RECORDED DATA section start

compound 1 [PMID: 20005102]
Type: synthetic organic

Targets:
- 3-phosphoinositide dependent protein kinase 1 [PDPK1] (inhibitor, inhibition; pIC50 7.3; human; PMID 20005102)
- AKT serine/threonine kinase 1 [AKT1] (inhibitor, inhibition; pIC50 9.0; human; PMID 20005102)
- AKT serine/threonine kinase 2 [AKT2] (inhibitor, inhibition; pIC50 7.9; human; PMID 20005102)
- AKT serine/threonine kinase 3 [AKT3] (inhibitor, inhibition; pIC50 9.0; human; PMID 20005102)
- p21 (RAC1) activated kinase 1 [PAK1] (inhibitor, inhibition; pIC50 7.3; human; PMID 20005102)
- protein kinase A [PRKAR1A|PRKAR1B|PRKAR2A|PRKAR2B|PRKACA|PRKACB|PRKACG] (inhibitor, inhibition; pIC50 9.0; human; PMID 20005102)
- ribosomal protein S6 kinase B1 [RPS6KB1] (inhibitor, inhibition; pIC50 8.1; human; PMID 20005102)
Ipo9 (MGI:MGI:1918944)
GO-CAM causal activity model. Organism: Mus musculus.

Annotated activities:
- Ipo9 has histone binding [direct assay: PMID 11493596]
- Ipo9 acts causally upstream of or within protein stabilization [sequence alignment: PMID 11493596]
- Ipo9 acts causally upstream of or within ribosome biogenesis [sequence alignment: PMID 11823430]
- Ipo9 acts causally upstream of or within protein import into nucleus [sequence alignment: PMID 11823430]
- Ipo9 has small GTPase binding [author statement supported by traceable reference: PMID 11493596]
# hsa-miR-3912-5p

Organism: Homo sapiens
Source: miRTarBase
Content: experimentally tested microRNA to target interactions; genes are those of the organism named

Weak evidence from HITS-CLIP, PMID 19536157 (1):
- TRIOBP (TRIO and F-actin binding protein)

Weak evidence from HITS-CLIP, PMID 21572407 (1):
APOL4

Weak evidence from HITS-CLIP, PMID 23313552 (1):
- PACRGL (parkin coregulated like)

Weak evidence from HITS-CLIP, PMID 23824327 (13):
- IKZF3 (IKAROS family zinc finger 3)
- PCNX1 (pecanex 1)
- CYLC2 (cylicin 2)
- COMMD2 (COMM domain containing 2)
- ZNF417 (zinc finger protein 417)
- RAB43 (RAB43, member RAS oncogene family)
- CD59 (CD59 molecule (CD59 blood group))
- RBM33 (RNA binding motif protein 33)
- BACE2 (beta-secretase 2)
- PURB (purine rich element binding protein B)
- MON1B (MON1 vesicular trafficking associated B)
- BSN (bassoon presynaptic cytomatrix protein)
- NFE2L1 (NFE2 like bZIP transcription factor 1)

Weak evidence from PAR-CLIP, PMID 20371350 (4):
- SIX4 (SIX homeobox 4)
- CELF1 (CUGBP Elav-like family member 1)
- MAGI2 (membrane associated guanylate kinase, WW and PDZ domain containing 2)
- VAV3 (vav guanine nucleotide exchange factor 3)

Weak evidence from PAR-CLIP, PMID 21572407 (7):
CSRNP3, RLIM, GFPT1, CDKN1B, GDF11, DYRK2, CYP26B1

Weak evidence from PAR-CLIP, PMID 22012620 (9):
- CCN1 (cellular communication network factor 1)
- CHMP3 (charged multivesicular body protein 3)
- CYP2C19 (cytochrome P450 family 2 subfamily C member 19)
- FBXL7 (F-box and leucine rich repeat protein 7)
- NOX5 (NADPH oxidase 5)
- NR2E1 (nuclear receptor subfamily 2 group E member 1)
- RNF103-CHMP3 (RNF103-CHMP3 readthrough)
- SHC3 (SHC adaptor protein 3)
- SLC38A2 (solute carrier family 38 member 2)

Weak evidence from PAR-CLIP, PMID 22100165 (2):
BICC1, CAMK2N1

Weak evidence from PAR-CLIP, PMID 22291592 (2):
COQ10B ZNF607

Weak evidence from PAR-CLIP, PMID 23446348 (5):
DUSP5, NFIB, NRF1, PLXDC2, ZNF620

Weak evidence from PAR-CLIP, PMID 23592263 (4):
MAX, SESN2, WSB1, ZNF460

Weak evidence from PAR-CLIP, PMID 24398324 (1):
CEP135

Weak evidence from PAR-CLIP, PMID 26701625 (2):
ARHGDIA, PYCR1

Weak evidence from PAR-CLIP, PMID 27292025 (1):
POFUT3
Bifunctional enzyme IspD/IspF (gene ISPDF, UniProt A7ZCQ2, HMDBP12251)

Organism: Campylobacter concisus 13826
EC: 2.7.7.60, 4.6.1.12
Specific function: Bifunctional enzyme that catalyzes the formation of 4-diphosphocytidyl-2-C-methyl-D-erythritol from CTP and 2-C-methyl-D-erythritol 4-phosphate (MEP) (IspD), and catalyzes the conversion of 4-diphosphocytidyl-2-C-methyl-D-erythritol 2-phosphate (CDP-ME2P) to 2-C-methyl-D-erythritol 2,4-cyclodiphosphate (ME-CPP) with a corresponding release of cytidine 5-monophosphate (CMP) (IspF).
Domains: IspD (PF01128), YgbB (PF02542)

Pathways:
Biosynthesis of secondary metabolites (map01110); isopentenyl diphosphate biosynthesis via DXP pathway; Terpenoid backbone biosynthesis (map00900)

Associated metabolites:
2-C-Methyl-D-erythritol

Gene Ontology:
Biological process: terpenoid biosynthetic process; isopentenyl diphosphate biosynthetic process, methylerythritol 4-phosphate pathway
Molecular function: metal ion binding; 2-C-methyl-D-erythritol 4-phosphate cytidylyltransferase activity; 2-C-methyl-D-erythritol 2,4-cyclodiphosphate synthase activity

RECORDED DATA section end
RECORDED DATA section start

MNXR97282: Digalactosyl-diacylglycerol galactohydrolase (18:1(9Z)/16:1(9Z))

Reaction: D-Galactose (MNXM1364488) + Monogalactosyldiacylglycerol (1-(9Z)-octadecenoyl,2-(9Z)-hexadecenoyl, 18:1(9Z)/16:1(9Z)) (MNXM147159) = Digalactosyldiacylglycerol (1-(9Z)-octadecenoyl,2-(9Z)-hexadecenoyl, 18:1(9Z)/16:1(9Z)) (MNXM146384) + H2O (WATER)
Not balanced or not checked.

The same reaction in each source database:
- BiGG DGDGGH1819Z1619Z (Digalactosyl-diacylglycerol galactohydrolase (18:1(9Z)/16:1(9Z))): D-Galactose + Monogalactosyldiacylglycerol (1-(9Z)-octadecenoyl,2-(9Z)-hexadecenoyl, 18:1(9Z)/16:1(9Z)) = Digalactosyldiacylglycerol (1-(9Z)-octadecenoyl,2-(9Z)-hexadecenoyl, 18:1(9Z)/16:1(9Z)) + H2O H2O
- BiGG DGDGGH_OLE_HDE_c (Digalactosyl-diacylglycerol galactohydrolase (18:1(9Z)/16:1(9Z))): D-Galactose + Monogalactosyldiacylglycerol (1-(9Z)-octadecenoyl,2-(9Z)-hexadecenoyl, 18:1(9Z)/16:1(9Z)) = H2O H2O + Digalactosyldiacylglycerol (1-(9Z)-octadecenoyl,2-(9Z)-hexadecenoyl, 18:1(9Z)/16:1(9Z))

RECORDED DATA section end
RECORDED DATA section start

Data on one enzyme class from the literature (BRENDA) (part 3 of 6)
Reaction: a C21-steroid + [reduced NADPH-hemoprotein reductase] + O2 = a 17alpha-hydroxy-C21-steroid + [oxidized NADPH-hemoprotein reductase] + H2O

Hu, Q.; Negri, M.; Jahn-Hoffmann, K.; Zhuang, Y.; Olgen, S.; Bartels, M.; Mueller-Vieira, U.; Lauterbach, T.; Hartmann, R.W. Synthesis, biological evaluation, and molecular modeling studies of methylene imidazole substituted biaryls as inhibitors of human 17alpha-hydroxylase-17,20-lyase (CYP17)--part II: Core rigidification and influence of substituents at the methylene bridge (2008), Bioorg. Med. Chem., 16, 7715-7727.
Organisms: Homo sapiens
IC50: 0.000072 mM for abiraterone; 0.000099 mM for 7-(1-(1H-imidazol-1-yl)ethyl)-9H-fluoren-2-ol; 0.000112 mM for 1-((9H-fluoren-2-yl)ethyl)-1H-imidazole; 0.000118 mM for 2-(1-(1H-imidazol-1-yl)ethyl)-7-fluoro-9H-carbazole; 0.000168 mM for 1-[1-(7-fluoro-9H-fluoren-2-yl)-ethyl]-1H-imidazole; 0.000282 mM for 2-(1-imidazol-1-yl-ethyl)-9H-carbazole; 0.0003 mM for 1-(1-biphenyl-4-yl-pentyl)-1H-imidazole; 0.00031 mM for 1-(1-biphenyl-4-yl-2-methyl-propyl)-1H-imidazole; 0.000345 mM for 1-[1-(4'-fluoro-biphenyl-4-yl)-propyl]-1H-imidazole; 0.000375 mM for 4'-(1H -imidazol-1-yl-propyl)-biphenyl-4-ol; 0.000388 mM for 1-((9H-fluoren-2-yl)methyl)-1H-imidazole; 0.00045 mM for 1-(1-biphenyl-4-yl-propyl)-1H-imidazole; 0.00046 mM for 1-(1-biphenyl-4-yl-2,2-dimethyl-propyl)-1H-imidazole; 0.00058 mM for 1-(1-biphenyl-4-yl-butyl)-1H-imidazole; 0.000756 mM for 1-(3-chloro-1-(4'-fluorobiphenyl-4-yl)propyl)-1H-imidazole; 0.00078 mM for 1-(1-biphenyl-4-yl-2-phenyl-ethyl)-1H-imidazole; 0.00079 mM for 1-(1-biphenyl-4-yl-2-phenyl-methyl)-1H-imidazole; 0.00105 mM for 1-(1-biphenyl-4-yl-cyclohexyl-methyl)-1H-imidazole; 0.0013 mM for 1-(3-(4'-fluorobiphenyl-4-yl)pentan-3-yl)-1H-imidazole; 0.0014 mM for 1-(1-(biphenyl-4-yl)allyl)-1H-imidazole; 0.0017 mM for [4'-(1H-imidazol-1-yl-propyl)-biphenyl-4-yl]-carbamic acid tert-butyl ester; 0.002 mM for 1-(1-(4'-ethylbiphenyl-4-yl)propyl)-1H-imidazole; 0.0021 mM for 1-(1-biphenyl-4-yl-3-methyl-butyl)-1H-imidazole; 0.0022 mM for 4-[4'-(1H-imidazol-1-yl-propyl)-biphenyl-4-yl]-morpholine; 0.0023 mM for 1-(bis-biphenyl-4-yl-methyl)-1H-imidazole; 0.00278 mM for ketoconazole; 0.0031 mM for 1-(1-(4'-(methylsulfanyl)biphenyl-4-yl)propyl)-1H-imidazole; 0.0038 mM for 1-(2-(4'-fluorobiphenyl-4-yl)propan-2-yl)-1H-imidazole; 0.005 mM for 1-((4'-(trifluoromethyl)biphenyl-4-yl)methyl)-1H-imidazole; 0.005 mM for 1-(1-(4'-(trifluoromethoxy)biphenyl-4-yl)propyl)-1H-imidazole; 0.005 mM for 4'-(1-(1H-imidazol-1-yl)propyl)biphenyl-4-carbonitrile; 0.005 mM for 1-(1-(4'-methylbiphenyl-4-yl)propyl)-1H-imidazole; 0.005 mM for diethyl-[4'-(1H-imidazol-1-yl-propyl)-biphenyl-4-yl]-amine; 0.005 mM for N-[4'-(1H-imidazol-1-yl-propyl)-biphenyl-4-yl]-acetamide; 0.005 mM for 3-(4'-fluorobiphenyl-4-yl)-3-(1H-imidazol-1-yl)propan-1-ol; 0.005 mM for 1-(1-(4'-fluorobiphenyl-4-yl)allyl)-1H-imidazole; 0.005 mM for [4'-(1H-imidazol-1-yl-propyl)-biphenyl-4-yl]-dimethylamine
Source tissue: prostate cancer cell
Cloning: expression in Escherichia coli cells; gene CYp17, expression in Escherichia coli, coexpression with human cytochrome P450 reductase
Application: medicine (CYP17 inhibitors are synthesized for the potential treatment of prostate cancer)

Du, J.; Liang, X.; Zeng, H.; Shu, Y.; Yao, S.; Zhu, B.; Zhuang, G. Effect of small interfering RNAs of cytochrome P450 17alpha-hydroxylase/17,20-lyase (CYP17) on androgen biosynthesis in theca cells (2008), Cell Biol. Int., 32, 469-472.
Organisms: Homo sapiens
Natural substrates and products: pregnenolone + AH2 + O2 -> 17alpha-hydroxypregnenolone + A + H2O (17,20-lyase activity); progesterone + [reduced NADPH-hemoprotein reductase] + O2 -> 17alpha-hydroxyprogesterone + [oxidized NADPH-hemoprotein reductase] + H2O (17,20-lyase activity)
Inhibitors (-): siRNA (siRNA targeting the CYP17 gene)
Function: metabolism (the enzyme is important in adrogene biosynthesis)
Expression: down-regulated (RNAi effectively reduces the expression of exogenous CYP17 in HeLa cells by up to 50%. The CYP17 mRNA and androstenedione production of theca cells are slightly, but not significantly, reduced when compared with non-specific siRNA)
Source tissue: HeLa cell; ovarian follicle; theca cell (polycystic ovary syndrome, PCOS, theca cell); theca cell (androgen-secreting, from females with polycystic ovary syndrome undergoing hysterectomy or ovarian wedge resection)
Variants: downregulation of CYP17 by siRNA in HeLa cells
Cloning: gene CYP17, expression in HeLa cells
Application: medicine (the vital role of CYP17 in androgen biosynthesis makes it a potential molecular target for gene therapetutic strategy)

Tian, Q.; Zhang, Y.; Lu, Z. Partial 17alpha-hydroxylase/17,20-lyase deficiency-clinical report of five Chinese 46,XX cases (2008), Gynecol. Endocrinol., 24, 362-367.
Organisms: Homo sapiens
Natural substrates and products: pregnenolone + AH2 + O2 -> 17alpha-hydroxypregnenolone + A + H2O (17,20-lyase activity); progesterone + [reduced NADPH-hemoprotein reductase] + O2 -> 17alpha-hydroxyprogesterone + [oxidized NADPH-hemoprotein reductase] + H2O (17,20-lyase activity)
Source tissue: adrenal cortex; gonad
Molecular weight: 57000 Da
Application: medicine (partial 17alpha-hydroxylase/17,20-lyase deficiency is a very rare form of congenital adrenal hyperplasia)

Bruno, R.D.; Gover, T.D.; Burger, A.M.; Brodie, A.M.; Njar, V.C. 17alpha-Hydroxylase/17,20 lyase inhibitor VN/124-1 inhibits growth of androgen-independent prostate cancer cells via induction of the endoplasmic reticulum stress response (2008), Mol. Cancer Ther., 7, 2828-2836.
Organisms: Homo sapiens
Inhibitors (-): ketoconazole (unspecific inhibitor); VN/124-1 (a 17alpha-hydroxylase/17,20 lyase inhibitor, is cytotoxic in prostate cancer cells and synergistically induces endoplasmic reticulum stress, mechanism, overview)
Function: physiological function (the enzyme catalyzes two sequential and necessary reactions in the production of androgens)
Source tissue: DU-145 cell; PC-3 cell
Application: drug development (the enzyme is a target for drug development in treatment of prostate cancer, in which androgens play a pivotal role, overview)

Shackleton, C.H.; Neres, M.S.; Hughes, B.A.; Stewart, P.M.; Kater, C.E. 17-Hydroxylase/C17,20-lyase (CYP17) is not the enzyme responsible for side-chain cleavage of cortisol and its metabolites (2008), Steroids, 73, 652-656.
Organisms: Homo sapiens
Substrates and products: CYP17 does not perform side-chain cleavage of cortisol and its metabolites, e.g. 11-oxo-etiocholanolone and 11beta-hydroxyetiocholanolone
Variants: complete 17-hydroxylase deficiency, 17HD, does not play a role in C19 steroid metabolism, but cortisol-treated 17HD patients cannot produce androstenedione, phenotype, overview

RECORDED DATA section end

*YOUR ASSIGNMENT*
What is needed is an exact copy of the lines above, from the one containing "- p21 (RAC1)" through the one containing "- CELF1 (CUGBP Elav-like family member 1)", with nothing added.

*RESPONSE TO THE TASK*
- p21 (RAC1) activated kinase 1 [PAK1] (inhibitor, inhibition; pIC50 7.3; human; PMID 20005102)
- protein kinase A [PRKAR1A|PRKAR1B|PRKAR2A|PRKAR2B|PRKACA|PRKACB|PRKACG] (inhibitor, inhibition; pIC50 9.0; human; PMID 20005102)
- ribosomal protein S6 kinase B1 [RPS6KB1] (inhibitor, inhibition; pIC50 8.1; human; PMID 20005102)
Ipo9 (MGI:MGI:1918944)
GO-CAM causal activity model. Organism: Mus musculus.

Annotated activities:
- Ipo9 has histone binding [direct assay: PMID 11493596]
- Ipo9 acts causally upstream of or within protein stabilization [sequence alignment: PMID 11493596]
- Ipo9 acts causally upstream of or within ribosome biogenesis [sequence alignment: PMID 11823430]
- Ipo9 acts causally upstream of or within protein import into nucleus [sequence alignment: PMID 11823430]
- Ipo9 has small GTPase binding [author statement supported by traceable reference: PMID 11493596]
# hsa-miR-3912-5p

Organism: Homo sapiens
Source: miRTarBase
Content: experimentally tested microRNA to target interactions; genes are those of the organism named

Weak evidence from HITS-CLIP, PMID 19536157 (1):
- TRIOBP (TRIO and F-actin binding protein)

Weak evidence from HITS-CLIP, PMID 21572407 (1):
APOL4

Weak evidence from HITS-CLIP, PMID 23313552 (1):
- PACRGL (parkin coregulated like)

Weak evidence from HITS-CLIP, PMID 23824327 (13):
- IKZF3 (IKAROS family zinc finger 3)
- PCNX1 (pecanex 1)
- CYLC2 (cylicin 2)
- COMMD2 (COMM domain containing 2)
- ZNF417 (zinc finger protein 417)
- RAB43 (RAB43, member RAS oncogene family)
- CD59 (CD59 molecule (CD59 blood group))
- RBM33 (RNA binding motif protein 33)
- BACE2 (beta-secretase 2)
- PURB (purine rich element binding protein B)
- MON1B (MON1 vesicular trafficking associated B)
- BSN (bassoon presynaptic cytomatrix protein)
- NFE2L1 (NFE2 like bZIP transcription factor 1)

Weak evidence from PAR-CLIP, PMID 20371350 (4):
- SIX4 (SIX homeobox 4)
- CELF1 (CUGBP Elav-like family member 1)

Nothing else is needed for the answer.